Wnt/Beta-catenin pathway
Ginseng-derived compounds as potential anticancer agents targeting cancer stem cells. Ji-Sun Lee, et al. J Ginseng Res. 2024 Mar 12;48(3). PMC11068999, F2

The Wnt/β-catenin pathway. In the absence of Wnt ligands, the AXIN, GSK-3β, and APC degradation complex phosphorylates β-catenin and β-TrCP ubiquitinates β-catenin, resulting in proteasome-mediated degradation. A repressive complex (TCF/LEF and Groucho) represses target genes in the absence of β-catenin. When Wnt ligands bind to the Wnt receptor (FZD) and its co-receptor (LRP), β-catenin is liberated from the degradation complex and translocates to the nucleus, where it replaces Groucho and forms an active complex with TCF/LEF to activate the target genes. Ginsenosides (Rg1, Rg3, Rh2) decrease the protein level of β-catenin

Candidate Homo sapiens genes, from OCR of the figure and alias matching: RB1, CTNNB1, APC
Pathway figure: Intricate relationship between CD30 and AP-1 in Classical Hodgkin Lymphoma (CHL) and Anaplastic Large Cell Lymphoma (ALCL)
Paper: The Role of Activator Protein-1 (AP-1) Family Members in CD30-Positive Lymphomas. Ines Garces de los Fayos Alonso, et al. Cancers (Basel). 2018 Apr;10(4):93. PMC5923348, Figure 3
Possible Homo sapiens genes, matched automatically to the figure's text: TRAF2, TRAF3, BATF, JUNB

Caption: The intricate relationship between CD30 and AP-1 in Classical Hodgkin Lymphoma (CHL) and Anaplastic Large Cell Lymphoma (ALCL). (A) Cell surface protein signalling involved in CHL. In CHL, the PD-L1 enhancer binds AP-1 TFs resulting in an increase in PD-L1 promoter activity. Similarly, binding of P-Selectin (green) to CD15 (Lewis X) induces the translocation of c-JUN into the nucleus and an increase in AP-1 DNA binding activity. CD30 activation, mediated via CD30-ligand (CD30-L) (purple), results in the formation of a homo-trimer. The receptor, which lacks a kinase domain, recruits TNFR-associated factors (TRAF), which activate NF-κB and MAPK/ERK downstream signalling pathways. The activation of NF-κB and MAPK/ERK results in the phosphorylation of AP-1 and STAT TFs. Following activation, JUNB translocates to the nucleus where it binds to the unmethylated CD30 promoter and maintains elevated CD30 levels; (B) In ALCL, Nucleophosmin-Anaplastic Lymphoma Kinase (NPM–ALK) controls CD30 expression via the phosphorylation of downstream targets, such as STAT and AP-1. Once activated, the STATs and AP-1 complexes cooperate to enhance CD30 transcription, fuelling a positive feedback loop. Thus, when activated in ALCL, CD30 stimulates the activation of both the canonical and alternative NF-κB pathways in addition to indirectly stimulating its upregulation. Additionally, NPM–ALK is believed to upregulate PD-L1 directly via phosphorylation of STAT and AP-1 TFs, or indirectly via the induction of interleukin-10 (IL-10), which in turn is known to activate the JAK/STAT signalling pathway.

┄┄┄┄┄┄┄┄┄┄┄┄┄┄┄┄┄┄┄┄

— What the task requires —
In the data above, retype exactly and only the lines between the one holding "Pathway figure: Intricate" and the one holding "Possible Homo sapiens", inclusive.

— Written answer —
Pathway figure: Intricate relationship between CD30 and AP-1 in Classical Hodgkin Lymphoma (CHL) and Anaplastic Large Cell Lymphoma (ALCL)
Paper: The Role of Activator Protein-1 (AP-1) Family Members in CD30-Positive Lymphomas. Ines Garces de los Fayos Alonso, et al. Cancers (Basel). 2018 Apr;10(4):93. PMC5923348, Figure 3
Possible Homo sapiens genes, matched automatically to the figure's text: TRAF2, TRAF3, BATF, JUNB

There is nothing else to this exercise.